WHAT YOU NEED TO DO:
Copy, word for word, the lines of the entries below between the one with "C1-unit interconversion, prokaryotes (M00140)" and the one with "- KEAP1 -+- NFE2L2", inclusive, and leave out everything else.

ENTRIES SHOWN:
# One carbon pool by folate - Coccomyxa subellipsoidea
KEGG pathway csl00670
Organism: Coccomyxa subellipsoidea (Eukaryotes > Plants > Green algae > Trebouxiophyceae)
Class: Metabolism > Metabolism of cofactors and vitamins

C1-unit interconversion, prokaryotes (module M00140, complete in this genome):
1) Tetrahydrofolate <=> 5,10-Methylenetetrahydrofolate. 5,10-Methylenetetrahydrofolate + Glycine + H2O <=> Tetrahydrofolate + L-Serine (R00945, EC 2.1.2.1). Catalysed by glycine hydroxymethyltransferase: COCSUDRAFT_59654, COCSUDRAFT_65461.
2) 5,10-Methylenetetrahydrofolate <=> 5,10-Methenyltetrahydrofolate. 5,10-Methylenetetrahydrofolate + NADP+ <=> 5,10-Methenyltetrahydrofolate + NADPH (R01220, EC 1.5.1.5). Catalysed by methylenetetrahydrofolate dehydrogenase (NADP+) / methenyltetrahydrofolate cyclohydrolase: COCSUDRAFT_26703.
3) 5,10-Methenyltetrahydrofolate <=> 10-Formyltetrahydrofolate. 5,10-Methenyltetrahydrofolate + H2O <=> 10-Formyltetrahydrofolate + H+ (R01655, EC 3.5.4.9). Catalysed by methylenetetrahydrofolate dehydrogenase (NADP+) / methenyltetrahydrofolate cyclohydrolase: COCSUDRAFT_26703.
4) 10-Formyltetrahydrofolate <=> Tetrahydrofolate. Tetrahydrofolate + Formate + ATP <=> ADP + Orthophosphate + 10-Formyltetrahydrofolate (R00943, EC 6.3.4.3). Catalysed by formate--tetrahydrofolate ligase: COCSUDRAFT_52184.

Betaine biosynthesis, choline => betaine (module M00555, complete in this genome):
1) Choline => Betaine aldehyde. Choline + Oxygen + 2 Reduced ferredoxin + 2 H+ <=> Betaine aldehyde + 2 H2O + 2 Oxidized ferredoxin (R07409, EC 1.14.15.7). Catalysed by choline monooxygenase: COCSUDRAFT_18274, COCSUDRAFT_34223.
2) Betaine aldehyde => Betaine. Betaine aldehyde + NAD+ + H2O <=> Betaine + NADH + 2 H+ (R02565, EC 1.2.1.8). Catalysed by betaine-aldehyde dehydrogenase: COCSUDRAFT_37718. Alternatively: Betaine aldehyde + NADP+ + H2O <=> Betaine + NADPH + 2 H+ (R02566, EC 1.2.1.8). Catalysed by betaine-aldehyde dehydrogenase: COCSUDRAFT_37718.

Methionine degradation (module M00035, partly present):
1) L-Methionine => S-Adenosyl-L-methionine. Orthophosphate + Diphosphate + S-Adenosyl-L-methionine <=> ATP + L-Methionine + H2O (R00177, EC 2.5.1.6). Catalysed by S-adenosylmethionine synthetase: COCSUDRAFT_26819.
2) S-Adenosyl-L-methionine => S-Adenosyl-L-homocysteine. S-Adenosyl-L-methionine + DNA cytosine <=> S-Adenosyl-L-homocysteine + 5-Methylcytosine in DNA (R04858, EC 2.1.1.37). Catalysed by DNA (cytosine-5)-methyltransferase 1: COCSUDRAFT_20657.
3) S-Adenosyl-L-homocysteine => L-Homocysteine. S-Adenosyl-L-homocysteine + H2O <=> Adenosine + L-Homocysteine (R00192, EC 3.13.2.1). Catalysed by adenosylhomocysteinase: COCSUDRAFT_38482.
4) L-Serine + L-Homocysteine => L-Cystathionine. Reaction R01290. No gene of this genome is placed on this step.

Further reactions:
  Tetrahydrofolate <=> 5,10-Methylenetetrahydrofolate. [Protein]-S8-aminomethyldihydrolipoyllysine + Tetrahydrofolate <=> Dihydrolipoylprotein + 5,10-Methylenetetrahydrofolate + Ammonia (R04125, EC 2.1.2.10). Catalysed by glycine cleavage system T protein (aminomethyltransferase): COCSUDRAFT_28888.
  5,10-Methylenetetrahydrofolate <=> Dihydrofolate. dUMP + 5,10-Methylenetetrahydrofolate <=> Dihydrofolate + dTMP (R02101, EC 2.1.1.45). Catalysed by dihydrofolate reductase / thymidylate synthase: COCSUDRAFT_37014.
  Dihydrofolate <=> Tetrahydrofolate. Tetrahydrofolate + NAD+ <=> Dihydrofolate + NADH + H+ (R00936, EC 1.5.1.3). Catalysed by dihydrofolate reductase / thymidylate synthase: COCSUDRAFT_37014.
  Dihydrofolate <=> Tetrahydrofolate. Tetrahydrofolate + NADP+ <=> Dihydrofolate + NADPH + H+ (R00939, EC 1.5.1.3). Catalysed by dihydrofolate reductase / thymidylate synthase: COCSUDRAFT_37014.
  5,10-Methylenetetrahydrofolate => 5-Methyltetrahydrofolate. 5-Methyltetrahydrofolate + NAD+ <=> 5,10-Methylenetetrahydrofolate + NADH + H+ (R07168, EC 1.5.1.54). Catalysed by methylenetetrahydrofolate reductase (NADH): COCSUDRAFT_30887.
  5,10-Methenyltetrahydrofolate => Folinic acid. Folinic acid <=> 5,10-Methenyltetrahydrofolate + H2O (R02300, EC 2.1.2.10). Catalysed by glycine cleavage system T protein (aminomethyltransferase): COCSUDRAFT_28888.
  Folinic acid => 5,10-Methenyltetrahydrofolate. ATP + Folinic acid + H+ <=> ADP + Orthophosphate + 5,10-Methenyltetrahydrofolate (R02301, EC 6.3.3.2). Catalysed by 5-formyltetrahydrofolate cyclo-ligase: COCSUDRAFT_31705.
  5,10-Methenyltetrahydrofolate => Tetrahydrofolate. 5'-Phosphoribosylglycinamide + 5,10-Methenyltetrahydrofolate + H2O <=> 5'-Phosphoribosyl-N-formylglycinamide + Tetrahydrofolate (R04326, EC 2.1.2.2). Catalysed by phosphoribosylglycinamide formyltransferase: COCSUDRAFT_29024.
  10-Formyltetrahydrofolate <=> Tetrahydrofolate. 10-Formyltetrahydrofolate + 5'-Phosphoribosylglycinamide <=> Tetrahydrofolate + 5'-Phosphoribosyl-N-formylglycinamide (R04325, EC 2.1.2.2). Catalysed by phosphoribosylglycinamide formyltransferase: COCSUDRAFT_29024.
  10-Formyltetrahydrofolate <=> Tetrahydrofolate. 10-Formyltetrahydrofolate + 1-(5'-Phosphoribosyl)-5-amino-4-imidazolecarboxamide <=> Tetrahydrofolate + 1-(5'-Phosphoribosyl)-5-formamido-4-imidazolecarboxamide (R04560, EC 2.1.2.3). Catalysed by phosphoribosylaminoimidazolecarboxamide formyltransferase / IMP cyclohydrolase: COCSUDRAFT_36335.
  L-Homocysteine => L-Methionine. S-Methyl-L-methionine + L-Homocysteine <=> 2 L-Methionine (R11063, EC 2.1.1.10). Catalysed by homocysteine S-methyltransferase: COCSUDRAFT_38052.
  Folate => Tetrahydrofolate. Tetrahydrofolate + 2 NAD+ <=> Folate + 2 NADH + 2 H+ (R00937, EC 1.5.1.3). Catalysed by dihydrofolate reductase / thymidylate synthase: COCSUDRAFT_37014.
  Folate => Tetrahydrofolate. Tetrahydrofolate + 2 NADP+ <=> Folate + 2 NADPH + 2 H+ (R00940, EC 1.5.1.3). Catalysed by dihydrofolate reductase / thymidylate synthase: COCSUDRAFT_37014.
  Folate <=> Dihydrofolate. Dihydrofolate + NAD+ <=> Folate + NADH + H+ (R02235, EC 1.5.1.3). Catalysed by dihydrofolate reductase / thymidylate synthase: COCSUDRAFT_37014.
  Folate <=> Dihydrofolate. Dihydrofolate + NADP+ <=> Folate + NADPH + H+ (R02236, EC 1.5.1.3). Catalysed by dihydrofolate reductase / thymidylate synthase: COCSUDRAFT_37014.

Other genes on the map:
  COCSUDRAFT_52793: glycine dehydrogenase [K00281; EC 1.4.4.2]
  COCSUDRAFT_35270: putative lipoamide dehydrogenase [K00382; EC 1.8.1.4]
  COCSUDRAFT_67663: dihydrolipoamide dehydrogenase of glycine decarboxylase from pisum Sativum [K00382; EC 1.8.1.4]
  COCSUDRAFT_17602: glycine cleavage H-protein [K02437]

Modules complete in this genome:
  C1-unit interconversion, prokaryotes (M00140)
  Betaine biosynthesis, choline => betaine (M00555)
  Glycine cleavage system (M00621)
MapMan bin: Amino acid metabolism > glutamate group amino acid biosynthesis > glutamate-derived amino acids > ornithine > N-acetylglutamate-5-phosphate reductase
Species: Spirodela polyrhiza
Database: MapMan bin assignment (MapMan store resource 545)
Identifier: 4.1.1.1.3
Parent terms: is a Amino acid metabolism > glutamate group amino acid biosynthesis > glutamate-derived amino acids > ornithine

Genes assigned to this bin (1):
- spipo2g0119600
Interactions and regulation (reference wiring, genes placed by orthology)
- Key: -> activation, -| inhibition, => induced expression, =| repressed expression, --- binding, -+- dissociation, ..> indirect effect, -/- lost interaction, ... state change.
- Tetrahydrobiopterin is linked to NOS3 (relation type not given)
- NOS3 -> Nitric oxide
- Heparan sulfate/Chondroitin sulfate/Hyaluronate --- GPC1 group (GPC1, SDC1, SDC2, SDC4)
- GPC1 group -> the complex of NOS3 + CAV1/CAV2/CAV3 + CALML4 group (CALML4, CALML6, CALM3, CALM1, CALML3, CALML5, CALM2, 105581752 [CALM]) + HSP90AA1/HSP90AB1/HSP90B1 (indirect effect)
- Calcium cation -> NOS3 (indirect effect)
- KEAP1 -+- NFE2L2
- NFE2L2 => HMOX1; MGST1 group (MGST1, GSTM4, GSTM2, GSTM3, MGST2, GSTO1, GSTO2, GSTA4, GSTA5, GSTA1, MGST3, GSTT2B, GSTP1, 105593719 [GST], 105594347 [GST], 105594404 [GST], 105594405 [GST], 105590387 [GST], 105590401 [GST], 105599377 [GST], 105599415 [GST]); NQO1; SQSTM1; TXN/TXN2; NOS3; NPPC; ASS1; THBD; PLAT
- PECAM1 -> PIK3CB group (PIK3CB, PIK3CD, PIK3CA, PIK3R2, PIK3R3, PIK3R1) (indirect effect)
- PIK3CB group -> AKT1/AKT2/AKT3; ITGA2B/ITGAV/ITGB3 (indirect effect)
- AKT1/AKT2/AKT3 -> NOS3 (phosphorylation)
- ITGA2B/ITGAV/ITGB3 -> SRC
- SRC -> PTK2 (phosphorylation)
- PTK2 -> AKT1/AKT2/AKT3 (indirect effect)
- PTK2 -> ARHGEF2
- ARHGEF2 -> RHOA
- RHOA -> ACTG1 group (ACTG1, ACTB, 105577106 [ACTB_G1], 105574978 [ACTB_G1])
- the complex of CDH5 + KDR + CTNNB1 -> PRKAA2/PRKAA1; PIK3CB group (indirect effect)
- MAP2K5 -> MAPK7 (phosphorylation)
- MAPK7 -> NFE2L2 (phosphorylation)
- MEF2A/MEF2C => KLF2
- KLF2 => HMOX1; MGST1 group; NQO1; SQSTM1; TXN/TXN2; NOS3; NPPC; ASS1; THBD; PLAT
- KLF2 --- NFKB1/RELA
- NFKB1/RELA => MMP2/MMP9; CTSL/105574805 [CTSL]/105584266 [CTSL]; CCL2; VCAM1; ICAM1; SELE; TNF; IL1A/IL1B; IFNG; PDGFA/PDGFB; EDN1; VEGFA
- NFE2L2 -> DUSP1 (indirect effect)
- DUSP1 -| MAPK9/MAPK8/MAPK10; MAPK13 group (MAPK13, MAPK14, MAPK11, MAPK12) (phosphorylation)
- MAPK13 group -> FOS/JUN (phosphorylation)
- FOS/JUN => MMP2/MMP9; CTSL/105574805 [CTSL]/105584266 [CTSL]; CCL2; VCAM1; ICAM1; SELE; TNF; IL1A/IL1B; IFNG; PDGFA/PDGFB; EDN1; VEGFA
- MAPK9/MAPK8/MAPK10 -> FOS/JUN (phosphorylation)
- the complex of CDH5 + PECAM1 + KDR -> ITGAV/ITGB3 (indirect effect)
- ITGAV/ITGB3 -> NFKB1/RELA (indirect effect)
- TNFRSF1A -> MAP3K7; MAP3K5 (indirect effect)
- MAP3K7 -> IKBKG/CHUK/IKBKB (phosphorylation)
- IKBKG/CHUK/IKBKB -> NFKB1/RELA (indirect effect)
- MAP3K5 -> MAP2K4/MAP2K7; MAP2K4/MAP2K6 (phosphorylation)
- MAP2K4/MAP2K6 -> MAPK13 group (phosphorylation)
- MAP2K4/MAP2K7 -> MAPK9/MAPK8/MAPK10 (phosphorylation)
- IL1R1/IL1R2 -> MAP3K7; MAP3K5 (indirect effect)
- TP53 --- SUMO2/SUMO1/SUMO3
- BMP4 -> BMPR2 group (BMPR2, ACVR2A, ACVR2B, ACVR1, BMPR1A, BMPR1B)
- BMPR2 group -> the complex of NOX1 + 105589952 [CYBA] + NCF1 + NCF2 + RAC1/RAC2/RAC3 (indirect effect)
- the complex of NOX1 + 105589952 [CYBA] + NCF1 + NCF2 + RAC1/RAC2/RAC3 -> Superoxide (indirect effect)
- Peroxynitrite -> PRKCZ (indirect effect)
- PRKCZ -| MAPK7 (phosphorylation)
- PRKCZ --- PIAS4
- the complex of PIAS4 + PRKCZ -> the complex of TP53 + SUMO2/SUMO1/SUMO3
- TP53 -| BCL2 (indirect effect)
A KEGG organism pathway
Organism: Pulveribacter suum (Prokaryotes > Bacteria > Betaproteobacteria > Pulveribacter)

Reactions
- 4-Fumarylacetoacetate => Fumarate + Acetoacetate. Acetoacetate + Fumarate <=> 4-Fumarylacetoacetate + H2O (R01364, EC 3.7.1.2). Catalysed by fumarylacetoacetate (FAA) hydrolase: C7H73_10920, C7H73_00250.
- Phenylacetonitrile => Phenylacetic acid. Phenylacetonitrile + 2 H2O <=> Phenylacetic acid + Ammonia (R07855, EC 3.5.5.1). Catalysed by nitrilase: C7H73_01480.

Name of this pathway: Styrene degradation - Pulveribacter suum
KEGG pathway melm00643
Class: Metabolism > Xenobiotics biodegradation and metabolism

RESULT OF THIS EXERCISE:
  C1-unit interconversion, prokaryotes (M00140)
  Betaine biosynthesis, choline => betaine (M00555)
  Glycine cleavage system (M00621)
MapMan bin: Amino acid metabolism > glutamate group amino acid biosynthesis > glutamate-derived amino acids > ornithine > N-acetylglutamate-5-phosphate reductase
Species: Spirodela polyrhiza
Database: MapMan bin assignment (MapMan store resource 545)
Identifier: 4.1.1.1.3
Parent terms: is a Amino acid metabolism > glutamate group amino acid biosynthesis > glutamate-derived amino acids > ornithine

Genes assigned to this bin (1):
- spipo2g0119600
Interactions and regulation (reference wiring, genes placed by orthology)
- Key: -> activation, -| inhibition, => induced expression, =| repressed expression, --- binding, -+- dissociation, ..> indirect effect, -/- lost interaction, ... state change.
- Tetrahydrobiopterin is linked to NOS3 (relation type not given)
- NOS3 -> Nitric oxide
- Heparan sulfate/Chondroitin sulfate/Hyaluronate --- GPC1 group (GPC1, SDC1, SDC2, SDC4)
- GPC1 group -> the complex of NOS3 + CAV1/CAV2/CAV3 + CALML4 group (CALML4, CALML6, CALM3, CALM1, CALML3, CALML5, CALM2, 105581752 [CALM]) + HSP90AA1/HSP90AB1/HSP90B1 (indirect effect)
- Calcium cation -> NOS3 (indirect effect)
- KEAP1 -+- NFE2L2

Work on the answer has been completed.